● **Task input**:
§ §

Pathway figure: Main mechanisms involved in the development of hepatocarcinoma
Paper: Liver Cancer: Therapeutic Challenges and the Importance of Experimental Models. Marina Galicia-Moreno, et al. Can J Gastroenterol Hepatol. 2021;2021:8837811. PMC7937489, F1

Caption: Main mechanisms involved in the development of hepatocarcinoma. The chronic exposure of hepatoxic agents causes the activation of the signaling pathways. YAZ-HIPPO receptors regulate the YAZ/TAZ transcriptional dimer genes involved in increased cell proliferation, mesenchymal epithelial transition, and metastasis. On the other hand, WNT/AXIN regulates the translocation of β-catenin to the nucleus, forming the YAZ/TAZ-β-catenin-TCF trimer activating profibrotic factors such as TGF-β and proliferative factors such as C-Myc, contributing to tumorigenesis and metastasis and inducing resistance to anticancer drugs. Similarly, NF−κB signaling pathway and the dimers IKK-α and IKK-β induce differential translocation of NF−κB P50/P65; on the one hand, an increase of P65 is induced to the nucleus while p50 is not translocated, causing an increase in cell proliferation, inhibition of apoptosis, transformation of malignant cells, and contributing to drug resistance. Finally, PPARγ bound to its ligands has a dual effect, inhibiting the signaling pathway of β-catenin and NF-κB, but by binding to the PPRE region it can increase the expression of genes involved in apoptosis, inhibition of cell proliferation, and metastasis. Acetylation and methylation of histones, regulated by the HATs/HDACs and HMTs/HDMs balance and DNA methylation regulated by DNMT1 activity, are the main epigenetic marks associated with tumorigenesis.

§ §

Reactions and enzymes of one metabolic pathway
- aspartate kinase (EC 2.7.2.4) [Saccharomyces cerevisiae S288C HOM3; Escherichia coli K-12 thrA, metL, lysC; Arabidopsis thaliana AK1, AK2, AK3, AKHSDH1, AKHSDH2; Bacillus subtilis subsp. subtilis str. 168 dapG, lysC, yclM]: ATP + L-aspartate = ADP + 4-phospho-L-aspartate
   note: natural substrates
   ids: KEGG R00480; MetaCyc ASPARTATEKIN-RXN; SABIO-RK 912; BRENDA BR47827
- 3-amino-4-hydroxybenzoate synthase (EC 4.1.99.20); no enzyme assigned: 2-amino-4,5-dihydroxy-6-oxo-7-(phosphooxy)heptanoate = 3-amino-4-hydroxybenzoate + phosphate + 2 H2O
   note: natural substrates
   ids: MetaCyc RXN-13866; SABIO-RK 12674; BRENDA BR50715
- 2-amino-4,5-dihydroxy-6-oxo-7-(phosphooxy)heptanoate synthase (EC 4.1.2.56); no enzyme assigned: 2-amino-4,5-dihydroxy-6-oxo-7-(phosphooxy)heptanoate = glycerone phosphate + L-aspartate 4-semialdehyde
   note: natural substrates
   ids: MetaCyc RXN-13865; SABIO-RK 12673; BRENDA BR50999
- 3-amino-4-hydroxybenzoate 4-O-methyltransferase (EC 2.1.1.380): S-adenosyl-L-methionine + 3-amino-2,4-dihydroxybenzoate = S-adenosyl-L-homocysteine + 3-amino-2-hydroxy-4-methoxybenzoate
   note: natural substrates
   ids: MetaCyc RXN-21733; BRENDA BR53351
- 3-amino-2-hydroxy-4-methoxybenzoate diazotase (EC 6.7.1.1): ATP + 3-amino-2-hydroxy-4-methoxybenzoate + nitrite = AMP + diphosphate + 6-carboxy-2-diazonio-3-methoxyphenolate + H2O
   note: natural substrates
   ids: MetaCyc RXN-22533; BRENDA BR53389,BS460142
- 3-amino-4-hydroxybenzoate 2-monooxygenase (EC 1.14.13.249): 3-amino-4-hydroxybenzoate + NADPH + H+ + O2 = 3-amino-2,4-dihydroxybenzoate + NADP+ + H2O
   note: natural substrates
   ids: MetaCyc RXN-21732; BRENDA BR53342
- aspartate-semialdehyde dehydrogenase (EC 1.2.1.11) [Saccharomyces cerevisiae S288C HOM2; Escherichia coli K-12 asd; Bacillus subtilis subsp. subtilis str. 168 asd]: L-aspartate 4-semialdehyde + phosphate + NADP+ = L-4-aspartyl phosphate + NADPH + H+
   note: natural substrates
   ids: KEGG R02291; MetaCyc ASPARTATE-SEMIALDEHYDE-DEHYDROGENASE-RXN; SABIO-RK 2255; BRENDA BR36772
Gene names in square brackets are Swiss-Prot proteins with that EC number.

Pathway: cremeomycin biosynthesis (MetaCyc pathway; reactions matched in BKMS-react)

§ §

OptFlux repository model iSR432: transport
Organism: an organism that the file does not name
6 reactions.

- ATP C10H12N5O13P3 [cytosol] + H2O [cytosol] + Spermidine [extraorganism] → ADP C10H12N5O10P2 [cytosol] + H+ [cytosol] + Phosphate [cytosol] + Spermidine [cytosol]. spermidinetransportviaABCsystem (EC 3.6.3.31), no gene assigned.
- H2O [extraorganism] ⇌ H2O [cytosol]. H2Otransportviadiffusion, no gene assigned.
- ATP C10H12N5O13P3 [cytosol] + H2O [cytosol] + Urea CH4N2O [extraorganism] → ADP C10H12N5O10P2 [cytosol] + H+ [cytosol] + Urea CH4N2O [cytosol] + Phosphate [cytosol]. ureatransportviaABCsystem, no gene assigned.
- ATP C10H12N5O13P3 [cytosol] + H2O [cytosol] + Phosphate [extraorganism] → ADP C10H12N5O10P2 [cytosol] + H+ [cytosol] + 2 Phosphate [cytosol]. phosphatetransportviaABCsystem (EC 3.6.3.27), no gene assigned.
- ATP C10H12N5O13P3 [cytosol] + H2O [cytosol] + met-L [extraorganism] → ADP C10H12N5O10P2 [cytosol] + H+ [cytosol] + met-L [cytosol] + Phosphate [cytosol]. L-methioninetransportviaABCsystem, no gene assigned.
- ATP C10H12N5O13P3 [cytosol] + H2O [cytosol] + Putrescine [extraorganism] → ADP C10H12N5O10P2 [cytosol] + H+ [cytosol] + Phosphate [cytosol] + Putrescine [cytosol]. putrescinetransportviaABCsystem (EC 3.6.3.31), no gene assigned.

§ §

Retype only the stretch of lines above starting at the one with "ids: MetaCyc RXN-21733; BRENDA BR53351" and stopping at the one with "- 3-amino-4-hydroxybenzoate 2-monooxygenase", exactly as written, with both kept.

● **Solved exercise**:
   ids: MetaCyc RXN-21733; BRENDA BR53351
- 3-amino-2-hydroxy-4-methoxybenzoate diazotase (EC 6.7.1.1): ATP + 3-amino-2-hydroxy-4-methoxybenzoate + nitrite = AMP + diphosphate + 6-carboxy-2-diazonio-3-methoxyphenolate + H2O
   note: natural substrates
   ids: MetaCyc RXN-22533; BRENDA BR53389,BS460142
- 3-amino-4-hydroxybenzoate 2-monooxygenase (EC 1.14.13.249): 3-amino-4-hydroxybenzoate + NADPH + H+ + O2 = 3-amino-2,4-dihydroxybenzoate + NADP+ + H2O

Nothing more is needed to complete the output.